Repeat only the stretch of lines below that runs from the line with "RLN3 (Relaxin-3): listed" through the line with "- Gfap (located in astrocyte projection)", unaltered.
++++ RECORDS SUPPLIED ++++
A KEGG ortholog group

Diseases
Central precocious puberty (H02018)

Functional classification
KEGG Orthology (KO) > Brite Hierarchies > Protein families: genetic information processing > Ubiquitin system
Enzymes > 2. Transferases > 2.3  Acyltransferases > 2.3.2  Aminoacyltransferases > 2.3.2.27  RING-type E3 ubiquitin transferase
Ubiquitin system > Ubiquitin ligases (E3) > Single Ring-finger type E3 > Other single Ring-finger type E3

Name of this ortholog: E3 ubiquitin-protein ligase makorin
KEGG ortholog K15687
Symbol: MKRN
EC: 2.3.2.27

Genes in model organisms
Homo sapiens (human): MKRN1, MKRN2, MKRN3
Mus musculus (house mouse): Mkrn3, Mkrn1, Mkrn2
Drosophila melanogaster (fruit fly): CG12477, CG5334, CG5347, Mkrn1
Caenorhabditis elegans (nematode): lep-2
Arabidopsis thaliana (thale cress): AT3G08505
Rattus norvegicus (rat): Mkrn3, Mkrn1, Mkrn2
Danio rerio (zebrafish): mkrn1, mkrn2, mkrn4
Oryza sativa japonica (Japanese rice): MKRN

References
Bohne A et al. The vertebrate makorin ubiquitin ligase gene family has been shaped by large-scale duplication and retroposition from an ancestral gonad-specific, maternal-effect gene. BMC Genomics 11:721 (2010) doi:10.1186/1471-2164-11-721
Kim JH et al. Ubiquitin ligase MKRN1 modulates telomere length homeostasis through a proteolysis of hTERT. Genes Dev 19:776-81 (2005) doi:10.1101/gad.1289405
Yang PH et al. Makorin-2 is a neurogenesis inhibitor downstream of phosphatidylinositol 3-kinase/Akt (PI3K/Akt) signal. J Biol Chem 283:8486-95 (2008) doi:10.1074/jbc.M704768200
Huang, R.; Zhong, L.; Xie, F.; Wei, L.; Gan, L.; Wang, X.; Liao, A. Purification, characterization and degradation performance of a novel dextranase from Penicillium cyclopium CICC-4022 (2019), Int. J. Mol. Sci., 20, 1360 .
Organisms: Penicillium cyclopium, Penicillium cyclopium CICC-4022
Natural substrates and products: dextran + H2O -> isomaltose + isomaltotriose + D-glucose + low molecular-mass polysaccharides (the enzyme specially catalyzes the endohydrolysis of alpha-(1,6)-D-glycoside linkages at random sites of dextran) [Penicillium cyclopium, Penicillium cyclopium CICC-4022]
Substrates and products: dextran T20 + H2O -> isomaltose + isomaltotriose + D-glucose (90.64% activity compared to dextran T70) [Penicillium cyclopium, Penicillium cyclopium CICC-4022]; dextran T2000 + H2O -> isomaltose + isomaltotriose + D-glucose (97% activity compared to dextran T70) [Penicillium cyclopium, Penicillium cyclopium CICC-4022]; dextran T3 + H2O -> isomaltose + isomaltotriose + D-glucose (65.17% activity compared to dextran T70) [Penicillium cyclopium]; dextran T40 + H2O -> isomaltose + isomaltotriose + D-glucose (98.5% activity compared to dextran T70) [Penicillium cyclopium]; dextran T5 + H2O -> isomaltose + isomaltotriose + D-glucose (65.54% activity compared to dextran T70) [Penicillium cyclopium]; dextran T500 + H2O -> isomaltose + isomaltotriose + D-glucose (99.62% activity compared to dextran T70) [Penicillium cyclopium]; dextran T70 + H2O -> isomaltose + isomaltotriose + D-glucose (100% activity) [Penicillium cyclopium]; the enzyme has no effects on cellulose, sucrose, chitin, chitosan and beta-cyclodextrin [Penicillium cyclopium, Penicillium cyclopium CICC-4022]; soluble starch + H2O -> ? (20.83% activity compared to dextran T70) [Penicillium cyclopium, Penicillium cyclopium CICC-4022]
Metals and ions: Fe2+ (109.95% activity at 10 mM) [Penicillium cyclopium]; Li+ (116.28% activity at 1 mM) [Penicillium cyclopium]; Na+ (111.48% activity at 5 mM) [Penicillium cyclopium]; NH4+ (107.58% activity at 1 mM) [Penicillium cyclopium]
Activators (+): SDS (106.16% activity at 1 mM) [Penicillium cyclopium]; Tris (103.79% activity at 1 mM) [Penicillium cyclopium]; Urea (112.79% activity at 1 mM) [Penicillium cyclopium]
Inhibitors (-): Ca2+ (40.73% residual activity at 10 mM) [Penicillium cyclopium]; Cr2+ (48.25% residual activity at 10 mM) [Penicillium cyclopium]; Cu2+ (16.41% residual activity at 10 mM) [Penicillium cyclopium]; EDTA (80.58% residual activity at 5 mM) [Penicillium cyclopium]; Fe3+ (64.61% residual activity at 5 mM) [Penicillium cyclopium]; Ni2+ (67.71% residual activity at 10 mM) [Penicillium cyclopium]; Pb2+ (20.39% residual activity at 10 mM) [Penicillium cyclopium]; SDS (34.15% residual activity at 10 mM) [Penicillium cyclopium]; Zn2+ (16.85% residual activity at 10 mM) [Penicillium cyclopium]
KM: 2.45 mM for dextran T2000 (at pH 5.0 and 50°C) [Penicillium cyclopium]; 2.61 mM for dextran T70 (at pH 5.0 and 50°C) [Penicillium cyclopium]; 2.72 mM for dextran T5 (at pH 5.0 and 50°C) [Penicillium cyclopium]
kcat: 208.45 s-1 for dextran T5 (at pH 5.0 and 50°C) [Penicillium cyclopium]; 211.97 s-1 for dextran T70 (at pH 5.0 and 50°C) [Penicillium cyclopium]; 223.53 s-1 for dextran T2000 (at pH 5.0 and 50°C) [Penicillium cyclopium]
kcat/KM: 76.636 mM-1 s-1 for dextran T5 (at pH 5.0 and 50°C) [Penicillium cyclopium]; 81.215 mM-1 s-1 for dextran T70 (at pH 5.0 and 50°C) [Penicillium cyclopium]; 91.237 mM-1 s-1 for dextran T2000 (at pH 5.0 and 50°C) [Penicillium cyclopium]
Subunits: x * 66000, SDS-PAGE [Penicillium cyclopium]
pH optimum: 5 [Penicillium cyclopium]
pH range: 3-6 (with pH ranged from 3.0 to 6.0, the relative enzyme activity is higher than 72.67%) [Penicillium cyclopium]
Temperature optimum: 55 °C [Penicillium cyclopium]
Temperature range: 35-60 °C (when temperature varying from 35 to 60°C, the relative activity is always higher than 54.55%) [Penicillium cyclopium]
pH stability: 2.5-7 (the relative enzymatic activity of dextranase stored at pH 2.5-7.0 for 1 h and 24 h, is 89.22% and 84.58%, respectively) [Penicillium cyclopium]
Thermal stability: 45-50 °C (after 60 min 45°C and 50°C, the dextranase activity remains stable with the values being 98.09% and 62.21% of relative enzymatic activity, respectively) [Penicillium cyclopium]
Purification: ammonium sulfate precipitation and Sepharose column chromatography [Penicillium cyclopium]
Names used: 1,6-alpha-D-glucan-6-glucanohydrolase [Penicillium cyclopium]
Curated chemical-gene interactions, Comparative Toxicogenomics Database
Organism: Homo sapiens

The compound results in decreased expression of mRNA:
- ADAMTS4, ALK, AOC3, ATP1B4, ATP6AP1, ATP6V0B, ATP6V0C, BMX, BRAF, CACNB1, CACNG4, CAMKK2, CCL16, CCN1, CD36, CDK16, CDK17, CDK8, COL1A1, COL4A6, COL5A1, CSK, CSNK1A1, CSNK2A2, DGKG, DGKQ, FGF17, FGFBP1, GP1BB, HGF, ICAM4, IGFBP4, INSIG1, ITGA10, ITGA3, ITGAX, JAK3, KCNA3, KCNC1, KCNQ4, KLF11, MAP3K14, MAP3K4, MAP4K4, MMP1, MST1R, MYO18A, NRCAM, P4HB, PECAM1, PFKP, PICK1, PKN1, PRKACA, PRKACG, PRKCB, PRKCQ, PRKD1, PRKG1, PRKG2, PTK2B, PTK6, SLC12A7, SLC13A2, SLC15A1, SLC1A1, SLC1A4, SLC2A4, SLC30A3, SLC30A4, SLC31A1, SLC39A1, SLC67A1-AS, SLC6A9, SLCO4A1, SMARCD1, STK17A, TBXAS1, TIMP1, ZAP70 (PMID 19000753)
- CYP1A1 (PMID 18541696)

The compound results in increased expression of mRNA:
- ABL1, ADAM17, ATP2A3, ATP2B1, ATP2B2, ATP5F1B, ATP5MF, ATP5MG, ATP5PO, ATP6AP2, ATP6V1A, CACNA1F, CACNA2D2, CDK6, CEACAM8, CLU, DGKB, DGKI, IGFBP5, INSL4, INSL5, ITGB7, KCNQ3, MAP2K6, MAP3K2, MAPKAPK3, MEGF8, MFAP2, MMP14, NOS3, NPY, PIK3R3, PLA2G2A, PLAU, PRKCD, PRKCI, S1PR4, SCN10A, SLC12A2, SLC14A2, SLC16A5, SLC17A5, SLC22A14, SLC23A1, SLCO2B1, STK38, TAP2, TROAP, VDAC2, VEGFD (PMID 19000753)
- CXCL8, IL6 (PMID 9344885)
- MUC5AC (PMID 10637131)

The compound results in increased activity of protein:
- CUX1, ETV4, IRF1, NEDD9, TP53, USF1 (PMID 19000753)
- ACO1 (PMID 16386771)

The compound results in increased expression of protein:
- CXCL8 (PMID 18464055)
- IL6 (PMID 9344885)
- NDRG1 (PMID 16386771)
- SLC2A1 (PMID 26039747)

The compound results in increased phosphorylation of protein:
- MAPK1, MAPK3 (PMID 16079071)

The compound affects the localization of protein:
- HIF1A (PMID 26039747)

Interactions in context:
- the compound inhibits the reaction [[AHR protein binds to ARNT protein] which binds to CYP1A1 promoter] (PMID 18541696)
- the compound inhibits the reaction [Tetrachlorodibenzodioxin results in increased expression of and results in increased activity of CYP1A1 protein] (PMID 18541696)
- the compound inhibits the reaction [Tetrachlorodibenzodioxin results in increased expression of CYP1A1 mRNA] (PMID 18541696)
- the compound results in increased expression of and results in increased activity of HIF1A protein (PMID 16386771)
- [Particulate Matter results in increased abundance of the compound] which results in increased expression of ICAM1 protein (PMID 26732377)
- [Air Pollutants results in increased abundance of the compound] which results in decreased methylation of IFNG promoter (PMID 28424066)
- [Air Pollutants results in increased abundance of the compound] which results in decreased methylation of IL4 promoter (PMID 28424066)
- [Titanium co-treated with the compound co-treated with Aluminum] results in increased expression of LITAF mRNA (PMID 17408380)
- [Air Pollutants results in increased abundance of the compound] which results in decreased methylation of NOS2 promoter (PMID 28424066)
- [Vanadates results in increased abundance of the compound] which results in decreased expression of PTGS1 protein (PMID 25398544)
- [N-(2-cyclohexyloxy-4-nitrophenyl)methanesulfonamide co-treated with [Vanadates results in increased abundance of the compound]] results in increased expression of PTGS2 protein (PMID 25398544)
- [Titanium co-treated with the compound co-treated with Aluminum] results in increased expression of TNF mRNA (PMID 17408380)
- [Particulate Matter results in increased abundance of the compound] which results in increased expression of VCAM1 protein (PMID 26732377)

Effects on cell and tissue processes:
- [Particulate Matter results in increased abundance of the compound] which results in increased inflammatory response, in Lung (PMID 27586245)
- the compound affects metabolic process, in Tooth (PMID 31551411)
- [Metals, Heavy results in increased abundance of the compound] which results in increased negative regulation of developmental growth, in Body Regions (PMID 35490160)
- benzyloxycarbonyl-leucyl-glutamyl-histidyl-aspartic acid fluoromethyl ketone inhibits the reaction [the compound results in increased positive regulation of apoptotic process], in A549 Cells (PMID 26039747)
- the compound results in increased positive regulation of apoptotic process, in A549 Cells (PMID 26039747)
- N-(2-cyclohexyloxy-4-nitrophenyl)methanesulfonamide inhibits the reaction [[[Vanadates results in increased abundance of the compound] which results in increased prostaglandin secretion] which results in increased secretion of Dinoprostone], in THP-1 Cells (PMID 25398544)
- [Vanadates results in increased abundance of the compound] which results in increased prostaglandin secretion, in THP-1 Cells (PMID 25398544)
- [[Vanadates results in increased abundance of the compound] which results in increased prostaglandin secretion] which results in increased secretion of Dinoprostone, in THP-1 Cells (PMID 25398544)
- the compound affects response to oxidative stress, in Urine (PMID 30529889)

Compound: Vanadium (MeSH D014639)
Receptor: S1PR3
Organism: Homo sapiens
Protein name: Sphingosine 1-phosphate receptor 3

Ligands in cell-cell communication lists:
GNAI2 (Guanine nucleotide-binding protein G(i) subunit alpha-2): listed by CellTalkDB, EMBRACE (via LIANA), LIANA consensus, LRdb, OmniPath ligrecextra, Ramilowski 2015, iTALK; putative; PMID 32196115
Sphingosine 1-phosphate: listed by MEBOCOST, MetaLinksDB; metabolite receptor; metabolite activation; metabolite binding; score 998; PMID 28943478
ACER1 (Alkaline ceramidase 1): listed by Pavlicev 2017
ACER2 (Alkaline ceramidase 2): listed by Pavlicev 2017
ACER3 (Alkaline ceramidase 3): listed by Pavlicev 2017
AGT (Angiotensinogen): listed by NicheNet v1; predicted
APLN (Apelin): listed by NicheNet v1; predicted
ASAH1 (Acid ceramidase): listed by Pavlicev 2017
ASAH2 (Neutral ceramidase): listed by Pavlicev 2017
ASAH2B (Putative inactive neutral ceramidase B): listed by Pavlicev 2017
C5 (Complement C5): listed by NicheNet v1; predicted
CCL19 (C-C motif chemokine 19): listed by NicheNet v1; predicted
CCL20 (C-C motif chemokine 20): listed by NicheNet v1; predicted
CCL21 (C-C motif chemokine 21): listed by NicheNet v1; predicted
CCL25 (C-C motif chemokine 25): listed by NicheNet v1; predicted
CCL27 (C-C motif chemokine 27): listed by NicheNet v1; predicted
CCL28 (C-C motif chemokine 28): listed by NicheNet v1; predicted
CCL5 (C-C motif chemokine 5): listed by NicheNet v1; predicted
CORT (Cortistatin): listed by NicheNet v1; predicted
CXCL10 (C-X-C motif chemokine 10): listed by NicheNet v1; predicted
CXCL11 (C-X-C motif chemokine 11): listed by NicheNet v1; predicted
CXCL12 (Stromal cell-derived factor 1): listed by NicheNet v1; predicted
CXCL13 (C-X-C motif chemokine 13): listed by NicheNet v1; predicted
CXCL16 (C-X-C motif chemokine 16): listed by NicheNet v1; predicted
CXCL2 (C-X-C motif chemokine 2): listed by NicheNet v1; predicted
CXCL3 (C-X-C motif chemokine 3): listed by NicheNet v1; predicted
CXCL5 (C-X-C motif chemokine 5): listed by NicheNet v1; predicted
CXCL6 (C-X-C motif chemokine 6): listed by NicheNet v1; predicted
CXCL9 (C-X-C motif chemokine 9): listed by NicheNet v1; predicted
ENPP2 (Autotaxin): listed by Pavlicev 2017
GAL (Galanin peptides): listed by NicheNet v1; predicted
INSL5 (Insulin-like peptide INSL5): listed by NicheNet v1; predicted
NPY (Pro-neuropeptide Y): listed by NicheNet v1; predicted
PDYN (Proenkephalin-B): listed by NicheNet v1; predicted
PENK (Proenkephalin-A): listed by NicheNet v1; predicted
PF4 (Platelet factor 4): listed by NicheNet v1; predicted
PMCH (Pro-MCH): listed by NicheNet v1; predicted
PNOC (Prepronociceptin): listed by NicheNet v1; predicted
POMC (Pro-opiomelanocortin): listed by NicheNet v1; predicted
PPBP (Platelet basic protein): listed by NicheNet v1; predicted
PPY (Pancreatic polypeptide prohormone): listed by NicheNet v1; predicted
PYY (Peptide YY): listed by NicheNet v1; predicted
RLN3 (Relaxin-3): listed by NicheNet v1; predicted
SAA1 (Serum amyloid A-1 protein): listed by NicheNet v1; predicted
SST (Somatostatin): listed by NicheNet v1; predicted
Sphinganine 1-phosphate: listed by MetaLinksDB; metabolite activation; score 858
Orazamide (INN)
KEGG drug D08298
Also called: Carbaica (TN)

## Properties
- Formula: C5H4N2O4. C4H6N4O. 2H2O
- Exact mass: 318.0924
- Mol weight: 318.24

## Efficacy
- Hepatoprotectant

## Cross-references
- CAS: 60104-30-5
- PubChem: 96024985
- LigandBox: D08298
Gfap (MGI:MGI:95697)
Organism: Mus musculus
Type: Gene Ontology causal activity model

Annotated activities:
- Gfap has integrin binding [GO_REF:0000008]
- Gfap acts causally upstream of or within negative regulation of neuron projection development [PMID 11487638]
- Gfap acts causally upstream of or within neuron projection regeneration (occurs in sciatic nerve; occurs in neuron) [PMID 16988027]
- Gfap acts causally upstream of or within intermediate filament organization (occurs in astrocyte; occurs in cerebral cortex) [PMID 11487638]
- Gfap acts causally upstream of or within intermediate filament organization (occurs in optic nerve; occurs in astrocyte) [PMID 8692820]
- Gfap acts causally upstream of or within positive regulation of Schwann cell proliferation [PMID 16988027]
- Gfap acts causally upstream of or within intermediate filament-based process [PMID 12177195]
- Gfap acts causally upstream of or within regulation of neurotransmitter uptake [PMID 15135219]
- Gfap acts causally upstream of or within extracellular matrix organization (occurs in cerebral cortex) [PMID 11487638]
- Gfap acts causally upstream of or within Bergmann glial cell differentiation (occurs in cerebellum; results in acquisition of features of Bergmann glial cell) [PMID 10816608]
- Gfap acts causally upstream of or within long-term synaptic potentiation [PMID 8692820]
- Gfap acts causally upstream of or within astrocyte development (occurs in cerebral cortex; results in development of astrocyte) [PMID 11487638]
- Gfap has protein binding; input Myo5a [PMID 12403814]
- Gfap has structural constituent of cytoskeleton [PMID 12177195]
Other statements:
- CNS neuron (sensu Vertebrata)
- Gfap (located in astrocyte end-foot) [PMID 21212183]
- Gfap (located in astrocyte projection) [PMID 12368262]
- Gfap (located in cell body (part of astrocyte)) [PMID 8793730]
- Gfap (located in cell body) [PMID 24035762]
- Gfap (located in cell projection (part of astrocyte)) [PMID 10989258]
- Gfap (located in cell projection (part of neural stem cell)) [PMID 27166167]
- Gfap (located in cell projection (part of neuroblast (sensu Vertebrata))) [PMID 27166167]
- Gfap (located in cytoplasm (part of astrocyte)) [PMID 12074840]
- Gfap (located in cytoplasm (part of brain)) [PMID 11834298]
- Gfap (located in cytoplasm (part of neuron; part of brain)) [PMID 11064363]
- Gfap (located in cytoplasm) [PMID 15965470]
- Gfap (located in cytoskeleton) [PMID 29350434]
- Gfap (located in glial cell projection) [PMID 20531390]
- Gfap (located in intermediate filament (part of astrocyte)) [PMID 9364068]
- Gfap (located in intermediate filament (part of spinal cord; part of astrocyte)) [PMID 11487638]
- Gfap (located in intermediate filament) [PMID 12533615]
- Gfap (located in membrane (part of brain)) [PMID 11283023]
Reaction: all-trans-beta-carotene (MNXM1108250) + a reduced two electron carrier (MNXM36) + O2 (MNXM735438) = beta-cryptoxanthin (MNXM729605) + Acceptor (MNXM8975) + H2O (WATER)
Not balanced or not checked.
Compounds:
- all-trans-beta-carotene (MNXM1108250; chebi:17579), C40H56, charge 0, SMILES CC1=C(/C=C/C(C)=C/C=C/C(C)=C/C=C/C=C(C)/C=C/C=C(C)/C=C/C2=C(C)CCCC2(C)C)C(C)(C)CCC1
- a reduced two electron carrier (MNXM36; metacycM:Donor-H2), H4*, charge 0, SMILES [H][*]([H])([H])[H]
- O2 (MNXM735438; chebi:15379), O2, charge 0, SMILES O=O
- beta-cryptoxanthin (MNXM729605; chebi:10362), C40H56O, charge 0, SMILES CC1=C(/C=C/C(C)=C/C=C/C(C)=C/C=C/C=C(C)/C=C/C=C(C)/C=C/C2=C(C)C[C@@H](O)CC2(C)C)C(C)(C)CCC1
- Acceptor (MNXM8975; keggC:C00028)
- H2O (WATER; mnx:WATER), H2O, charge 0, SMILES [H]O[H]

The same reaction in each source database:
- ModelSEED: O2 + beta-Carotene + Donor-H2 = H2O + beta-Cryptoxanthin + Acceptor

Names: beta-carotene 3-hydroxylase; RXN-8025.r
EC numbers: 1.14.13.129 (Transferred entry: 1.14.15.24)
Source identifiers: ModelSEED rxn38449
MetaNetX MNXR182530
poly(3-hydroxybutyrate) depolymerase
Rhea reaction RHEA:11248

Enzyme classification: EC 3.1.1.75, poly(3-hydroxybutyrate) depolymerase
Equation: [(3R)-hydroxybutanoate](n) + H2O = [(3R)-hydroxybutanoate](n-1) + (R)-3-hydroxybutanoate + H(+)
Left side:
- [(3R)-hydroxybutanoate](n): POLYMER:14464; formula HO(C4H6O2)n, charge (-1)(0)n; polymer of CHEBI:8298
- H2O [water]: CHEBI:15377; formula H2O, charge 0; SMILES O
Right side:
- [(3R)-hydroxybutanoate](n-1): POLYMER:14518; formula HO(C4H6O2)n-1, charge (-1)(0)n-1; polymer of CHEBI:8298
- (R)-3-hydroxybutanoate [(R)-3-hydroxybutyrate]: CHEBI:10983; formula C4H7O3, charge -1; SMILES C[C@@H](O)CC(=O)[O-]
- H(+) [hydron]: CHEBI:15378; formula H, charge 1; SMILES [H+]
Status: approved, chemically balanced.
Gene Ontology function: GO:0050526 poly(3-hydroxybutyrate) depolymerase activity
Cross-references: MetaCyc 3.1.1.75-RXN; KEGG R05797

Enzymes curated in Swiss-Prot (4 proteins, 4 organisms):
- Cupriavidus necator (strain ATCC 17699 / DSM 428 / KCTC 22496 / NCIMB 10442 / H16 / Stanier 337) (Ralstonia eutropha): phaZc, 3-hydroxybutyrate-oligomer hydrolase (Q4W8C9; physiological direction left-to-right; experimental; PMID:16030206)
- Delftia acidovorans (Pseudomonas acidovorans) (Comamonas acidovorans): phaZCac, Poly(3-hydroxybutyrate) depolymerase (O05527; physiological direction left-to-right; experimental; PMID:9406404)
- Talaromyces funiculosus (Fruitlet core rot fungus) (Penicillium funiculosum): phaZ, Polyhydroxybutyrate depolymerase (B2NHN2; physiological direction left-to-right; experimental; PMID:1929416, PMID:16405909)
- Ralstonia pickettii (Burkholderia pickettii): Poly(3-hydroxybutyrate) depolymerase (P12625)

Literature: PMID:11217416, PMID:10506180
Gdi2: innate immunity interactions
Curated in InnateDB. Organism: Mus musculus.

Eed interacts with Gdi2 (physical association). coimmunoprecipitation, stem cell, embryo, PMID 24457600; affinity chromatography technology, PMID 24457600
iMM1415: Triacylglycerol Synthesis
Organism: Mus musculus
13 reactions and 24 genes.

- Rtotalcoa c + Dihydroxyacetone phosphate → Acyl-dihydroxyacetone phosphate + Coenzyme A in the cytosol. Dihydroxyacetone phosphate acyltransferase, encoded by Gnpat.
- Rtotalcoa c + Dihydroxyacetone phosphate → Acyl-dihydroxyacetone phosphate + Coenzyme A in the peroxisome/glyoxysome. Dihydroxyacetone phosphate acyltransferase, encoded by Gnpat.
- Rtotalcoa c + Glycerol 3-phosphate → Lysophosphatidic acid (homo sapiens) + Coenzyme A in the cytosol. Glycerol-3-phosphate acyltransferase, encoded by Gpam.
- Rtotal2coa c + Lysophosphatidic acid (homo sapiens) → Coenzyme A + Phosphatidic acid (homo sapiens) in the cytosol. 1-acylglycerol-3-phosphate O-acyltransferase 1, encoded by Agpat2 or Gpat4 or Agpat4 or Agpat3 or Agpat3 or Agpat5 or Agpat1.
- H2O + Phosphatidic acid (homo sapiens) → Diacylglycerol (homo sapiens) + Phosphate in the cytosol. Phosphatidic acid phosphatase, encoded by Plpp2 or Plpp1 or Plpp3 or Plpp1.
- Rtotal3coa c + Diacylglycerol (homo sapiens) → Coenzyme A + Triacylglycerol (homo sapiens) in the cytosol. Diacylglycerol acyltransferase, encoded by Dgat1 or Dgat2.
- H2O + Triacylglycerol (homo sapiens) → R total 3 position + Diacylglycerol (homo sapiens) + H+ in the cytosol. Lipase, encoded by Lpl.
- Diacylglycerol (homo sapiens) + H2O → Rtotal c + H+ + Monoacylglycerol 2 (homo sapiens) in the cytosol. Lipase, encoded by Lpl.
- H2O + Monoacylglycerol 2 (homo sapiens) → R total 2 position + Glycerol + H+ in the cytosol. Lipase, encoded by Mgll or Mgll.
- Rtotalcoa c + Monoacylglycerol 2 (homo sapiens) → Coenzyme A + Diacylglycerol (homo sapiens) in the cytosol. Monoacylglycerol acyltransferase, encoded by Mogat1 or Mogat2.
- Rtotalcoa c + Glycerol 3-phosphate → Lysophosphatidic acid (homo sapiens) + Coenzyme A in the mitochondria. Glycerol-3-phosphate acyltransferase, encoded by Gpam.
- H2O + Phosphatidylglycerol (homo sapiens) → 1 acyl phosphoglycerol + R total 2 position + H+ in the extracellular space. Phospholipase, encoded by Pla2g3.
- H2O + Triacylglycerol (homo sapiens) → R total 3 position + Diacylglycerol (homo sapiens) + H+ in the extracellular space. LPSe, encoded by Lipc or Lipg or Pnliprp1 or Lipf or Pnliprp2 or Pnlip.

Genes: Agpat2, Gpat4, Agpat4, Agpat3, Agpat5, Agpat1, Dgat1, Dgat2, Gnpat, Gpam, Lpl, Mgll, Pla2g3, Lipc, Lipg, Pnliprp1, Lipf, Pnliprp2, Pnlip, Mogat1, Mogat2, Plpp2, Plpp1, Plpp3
++++
EXERCISE SOLUTION:
RLN3 (Relaxin-3): listed by NicheNet v1; predicted
SAA1 (Serum amyloid A-1 protein): listed by NicheNet v1; predicted
SST (Somatostatin): listed by NicheNet v1; predicted
Sphinganine 1-phosphate: listed by MetaLinksDB; metabolite activation; score 858
Orazamide (INN)
KEGG drug D08298
Also called: Carbaica (TN)

## Properties
- Formula: C5H4N2O4. C4H6N4O. 2H2O
- Exact mass: 318.0924
- Mol weight: 318.24

## Efficacy
- Hepatoprotectant

## Cross-references
- CAS: 60104-30-5
- PubChem: 96024985
- LigandBox: D08298
Gfap (MGI:MGI:95697)
Organism: Mus musculus
Type: Gene Ontology causal activity model

Annotated activities:
- Gfap has integrin binding [GO_REF:0000008]
- Gfap acts causally upstream of or within negative regulation of neuron projection development [PMID 11487638]
- Gfap acts causally upstream of or within neuron projection regeneration (occurs in sciatic nerve; occurs in neuron) [PMID 16988027]
- Gfap acts causally upstream of or within intermediate filament organization (occurs in astrocyte; occurs in cerebral cortex) [PMID 11487638]
- Gfap acts causally upstream of or within intermediate filament organization (occurs in optic nerve; occurs in astrocyte) [PMID 8692820]
- Gfap acts causally upstream of or within positive regulation of Schwann cell proliferation [PMID 16988027]
- Gfap acts causally upstream of or within intermediate filament-based process [PMID 12177195]
- Gfap acts causally upstream of or within regulation of neurotransmitter uptake [PMID 15135219]
- Gfap acts causally upstream of or within extracellular matrix organization (occurs in cerebral cortex) [PMID 11487638]
- Gfap acts causally upstream of or within Bergmann glial cell differentiation (occurs in cerebellum; results in acquisition of features of Bergmann glial cell) [PMID 10816608]
- Gfap acts causally upstream of or within long-term synaptic potentiation [PMID 8692820]
- Gfap acts causally upstream of or within astrocyte development (occurs in cerebral cortex; results in development of astrocyte) [PMID 11487638]
- Gfap has protein binding; input Myo5a [PMID 12403814]
- Gfap has structural constituent of cytoskeleton [PMID 12177195]
Other statements:
- CNS neuron (sensu Vertebrata)
- Gfap (located in astrocyte end-foot) [PMID 21212183]
- Gfap (located in astrocyte projection) [PMID 12368262]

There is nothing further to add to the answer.